“Now I will destroy the whole world.”
– What Bokonists say when they commit suicide, Cat’s Cradle, Chapter 106
You’d think a story about the end of the world – not just the world of one person, or human civilization, but all life on the planet – would be a grim affair, but Kurt Vonnegut’s Cat’s Cradle is replete with wit, wry humour, and a touching compassion for human frailty.
Vonnegut’s book is no bright dystopia, like the one portrayed in Aldous Huxley’s Brave New World, nor is it as unrelentingly dark as George Orwell’s 1984. It’s our world that Vonnegut so amusingly satirizes, a world in which human beings are awfully proficient at creating doomsday devices (atomic bombs, religions), and lying to themselves.
Many have said this is a story about the insanity of the Cold War, but I think it’s a short history of human stupidity. And it is as relevant today as it was when it was first published in 1963. The plot follows a narrator who is writing a book about one of the creators of the atomic bomb and in the process discovers the scientist has also made Ice-9, a substance with the potential to turn all water into solid ice. Why invent such a dangerous thing? Come on, science can’t be held back by such existential worries – it’s progress, baby.
Our world is beset with climate change caused by our technologies. As a species, we’re on the cusp of massive changes that could exceed the pace of evolution – whether from genetic engineering or through fusing our biology with information technology – and this is precisely the kind of book that everyone needs to read.
We need to think about what we are doing with our scientific power, not just proceed blindly.
Cat’s Cradle is also the book that helped me find a way I could be a writer: it’s literary, but it plays with science fictional tropes; it’s funny, but there’s a point to it all. In it he invents a religion, Bokonism, that is both humane and ironic, and that puts the lie to all other human religions. Vonnegut spoofs geopolitics as easily as he skewers human egocentrism. And he does it all with humour and prose that’s accessible and well crafted. It’s deceptively simple, in fact. You can’t help but be moved, and then you think, “How did he do that?”
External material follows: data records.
31. MNXR20228_i, EC 4.1.3.34
   oxaloacetate + a [citrate-lyase] (acetyl form) <-> a [citrate-lyase] (citryl form)  (intracellular)
   Genes: MetaCyc_GH35_205_MONOMER

32. MNXR62394_i, EC 1.2.5.1
   H2O + pyruvate + L-glutamine residue <-> CO(2) + an ubiquinol + acetate  (intracellular)
   Genes: MetaCyc_GH35_1845_MONOMER

33. MNXR61449_i, EC 1.10.2.2
   2 a reduced c-type cytochrome + L-glutamine residue <-> an ubiquinol + 2 ferricytochrome c  (intracellular)

34. MNXR64189_i, EC 1.3.5.1
   succinate(2-) + L-glutamine residue <-> an ubiquinol + fumarate(2-)  (intracellular)
   Genes: MetaCyc_GH35_2856_MONOMER or MetaCyc_GH35_3166_MONOMER

35. MNXR63948_i, EC 1.3.5.2, 1.3.99.11
   (S)-dihydroorotate + L-glutamine residue <-> an ubiquinol + orotate  (intracellular)
   Genes: MetaCyc_GH35_818_MONOMER

36. MNXR63940_i, EC 1.7.99.4
   nitrite + H2O + L-glutamine residue <-> an ubiquinol + nitrate  (intracellular)
   Genes: MetaCyc_GH35_1794_MONOMER or MetaCyc_GH35_1796_MONOMER or MetaCyc_GH35_1797_MONOMER

37. MNXR62587_i, EC 1.10.3.10, 1.10.3.11
   5 H(+) + 2 H2O + 2 L-glutamine residue <-> 5 H(+) + 2 an ubiquinol + dioxygen  (intracellular)
   Genes: MetaCyc_GH35_1003_MONOMER or MetaCyc_GH35_1004_MONOMER or MetaCyc_GH35_3925_MONOMER

38. MNXR63900_i, EC 1.1.5.3
   L-glutamine residue + sn-glycerol 3-phosphate(2-) <-> an ubiquinol + glycerone phosphate  (intracellular)
   Genes: MetaCyc_GH35_1436_MONOMER

39. MNXR63912_i, EC 1.6.5.3, 1.6.5.9
   H(+) + NADH(2-) + L-glutamine residue <-> an ubiquinol + NAD(+)  (intracellular)
   Genes: MetaCyc_GH35_1388_MONOMER or MetaCyc_GH35_1394_MONOMER or MetaCyc_GH35_1395_MONOMER or MetaCyc_GH35_4409_MONOMER

40. MNXR63906_i, EC 1.10.3.-
   4 H(+) + 2 H2O + 2 L-glutamine residue <-> 4 H(+) + 2 an ubiquinol + dioxygen  (intracellular)
   Genes: MetaCyc_GH35_1003_MONOMER or MetaCyc_GH35_1004_MONOMER or MetaCyc_GH35_3925_MONOMER

41. MNXR62045_i, EC 1.6.5.3
   5 H(+) + NADH(2-) + L-glutamine residue <-> 4 H(+) + an ubiquinol + NAD(+)  (intracellular)
   Genes: MetaCyc_GH35_1387_MONOMER or MetaCyc_GH35_1388_MONOMER or MetaCyc_GH35_1394_MONOMER or MetaCyc_GH35_1395_MONOMER or MetaCyc_GH35_3855_MONOMER or MetaCyc_GH35_4408_MONOMER or MetaCyc_GH35_4409_MONOMER

42. MNXR61625_i
   CoA + 2-oxoglutarate + NAD(+) <-> NADH(2-) + CO(2) + succinyl-CoA  (intracellular)
   Genes: MetaCyc_GH35_838_MONOMER

43. MNXR61630_i, EC 2.8.3.5
   3-oxo monocarboxylic acid + succinyl-CoA <-> 3-oxo-fatty acyl-CoA(4-) + succinate(2-)  (intracellular)
   Genes: MetaCyc_GH35_1612_MONOMER or MetaCyc_GH35_1613_MONOMER

44. MNXR61444_i, EC 1.1.1.211, 1.1.1.35
   H(+) + NADH(2-) + 3-oxo-fatty acyl-CoA(4-) <-> a (3S)-3-hydroxyacyl-CoA + NAD(+)  (intracellular)
   Genes: MetaCyc_GH35_390_MONOMER

45. MNXR20333_i, EC 4.2.1.17, 4.2.1.74
   H2O + a trans-2-enoyl-CoA <-> a (3S)-3-hydroxyacyl-CoA  (intracellular)
   Genes: MetaCyc_GH35_2114_MONOMER or MetaCyc_GH35_2303_MONOMER or MetaCyc_GH35_2324_MONOMER or MetaCyc_GH35_3937_MONOMER

46. MNXR20609_i, EC 5.1.2.3
   a (3R)-3-hydroxyacyl-CoA <-> a (3S)-3-hydroxyacyl-CoA  (intracellular)
   Genes: MetaCyc_GH35_439_MONOMER

47. MNXR26379_i, EC 1.17.1.4
   2 H(+) + NADH(2-) + urate <-> 9H-xanthine + H2O + NAD(+)  (intracellular)

48. 3-methyl-2-oxobutanoate:NAD+ oxidoreductase (CoA-mehtylpropanoylating), EC 1.2.1.25
   CoA + 3-methyl-2-oxobutanoate + NAD(+) <-> NADH(2-) + CO(2) + isobutyryl-CoA  (intracellular)
   Genes: MetaCyc_GH35_2125_MONOMER

49. MNXR24531_i, EC 2.3.1.41
   CoA + CO(2) + a 3-oxo-behenoyl-[acp] <-> icosanoyl-CoA(4-) + a malonyl-[acp]  (intracellular)
   Genes: MetaCyc_GH35_2969_MONOMER or MetaCyc_GH35_4097_MONOMER or MetaCyc_GH35_4098_MONOMER or MetaCyc_GH35_5_MONOMER or MetaCyc_GH35_2973_MONOMER

50. MNXR64084_i, EC 2.3.1.41
   a cis-delta15-C34:1-[acp] + a malonyl-[acp] <-> a cis-delta17-3-oxo-C36:1-[acp] + CO(2) + holo-[acyl-carrier protein]  (intracellular)
   Genes: MetaCyc_GH35_5_MONOMER or MetaCyc_GH35_2973_MONOMER

51. MNXR64086_i, EC 1.1.1.100
   H(+) + a cis-delta17-3-oxo-C36:1-[acp] + NADPH <-> a cis-delta17-3-hydroxyC36:1-[acp] + NADP(+)  (intracellular)
   Genes: MetaCyc_GH35_2971_MONOMER

52. RXN-14023
   glycolaldehyde + H(+) + NADPH <-> ethylene glycol + NADP(+)  (intracellular)
   Genes: MetaCyc_GH35_1280_MONOMER or MetaCyc_GH35_3264_MONOMER

53. MNXR20969_i, EC 1.1.1.100
   H(+) + a 3-oxo-cis-Δ9-hexadecenoyl-[acp] + NADPH <-> a 3R-hydroxy cis Δ9-hexadecenoyl-[acp] + NADP(+)  (intracellular)
   Genes: MetaCyc_GH35_2971_MONOMER

54. MNXR20970_i, EC 4.2.1.59
   a 3R-hydroxy cis Δ9-hexadecenoyl-[acp] <-> a trans-Δ3-cis-Δ9-hexadecenoyl-[acp] + H2O  (intracellular)

55. MNXR20971_i, EC 1.3.1.10
   H(+) + a trans-Δ3-cis-Δ9-hexadecenoyl-[acp] + NADPH <-> NADP(+) + a palmitoleoyl-[acp]  (intracellular)

56. MNXR37224_i, EC 2.3.1.-
   (KDO)2-(palmitoleoyl)-lipid IVA + holo-[acyl-carrier protein] <-> a palmitoleoyl-[acp] + (KDO)2-lipid IVA  (intracellular)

The short chapters are perfect for today’s attention-deficit-disordered readers (at least, until we have our concentration chips implanted), so it works as a book that everyone at university could read.
Not to mention all the great ideas (foma: a harmless untruth) and kickass existential “Calypso” lyrics from the Book of Bokonon:
Tiger got to hunt,
Bird got to fly;
Man got to wonder, “Why, why, why?”
Tiger got to sleep,
Bird got to land;
Man got to tell himself, he understand.
Enrich your understanding with a bit of satire!